We introduce a new probabilistic generative model for sequence representation. The model is built on LDA, with the extension of generating sequences instead of single words as LDA does. The limiting criteria is to avoid parameter dimension explosion. We define a sequence to be a series of N consecutive labels or words. We represent a sequence as follows: \({\bf q} = ({\bf w}_{\bf 1}, {\bf w}_{\bf 2}, \ldots, {\bf w}_{\bf N})\), where w denotes a label. In the context of this paper, a label w corresponds to a user’s location obtained from a mobile phone sensor, though in general a label can correspond to any given feature in a series. The sequence q is then a sequence of locations occurring over an interval of time. The interval of time is defined by the duration over which each label occurs times the number of elements N in the sequence. The distant n-gram topic model (DNTM) defines a generative process for a corpus of sequences. The maximum length of the sequence N is predefined. In existing n-gram models [28], a label in a sequence is assumed to be conditionally dependent on all previous labels in the sequence, thus making large sequences (longer than 3 labels) infeasible to manage due to an exponential number of dependencies as the sequence length grows. In contrast here, we integrate latent topics and assume a label in the sequence to be conditionally dependent only on the first element, the distance to this label, and the corresponding topic, removing the dependency on all other labels, and thus removing the exponential parameter growth rate.
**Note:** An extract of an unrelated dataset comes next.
Paper: PMC11954833
Gene lists read by software from the paper's tables and supplementary files (Rummagene). Names were converted to human gene symbols, whatever the organism studied; row order is not kept.

Column: mmc1.docx-1-OPN
Genes (5): GAPDH, IL6, TLR4, TLR8, VCAM1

The underlying concept and the novelty of our method is to obtain a distribution of topics given the first element in a sequence, represented by \(\varvec{\Upphi}_{{\bf 1}_{\bf z}}\). Then, for each position j in the sequence, where j > 1, the distribution of topics given the jth position in the sequence is obtained, depending on both the first element and the topic, represented by \(\varvec{\Upphi}_{{\bf j_{z,w_1}}}\). With this logic, our parameter size grows linearly with the sequence length N. Note that our approach for label dependency on w₁ is the simplest case for which a label is always present. More advanced methods including determining the number of previous labels for dependency are the subject of future work. We apply this model to location data to discover activities over large durations considering intervals of up to several hours. Next, we define the generative process and introduce the learning and inference procedure. More derivation details can be seen in the "Appendix," and the full derivation can be found in [8] where our model was referred to with a slightly different acronym.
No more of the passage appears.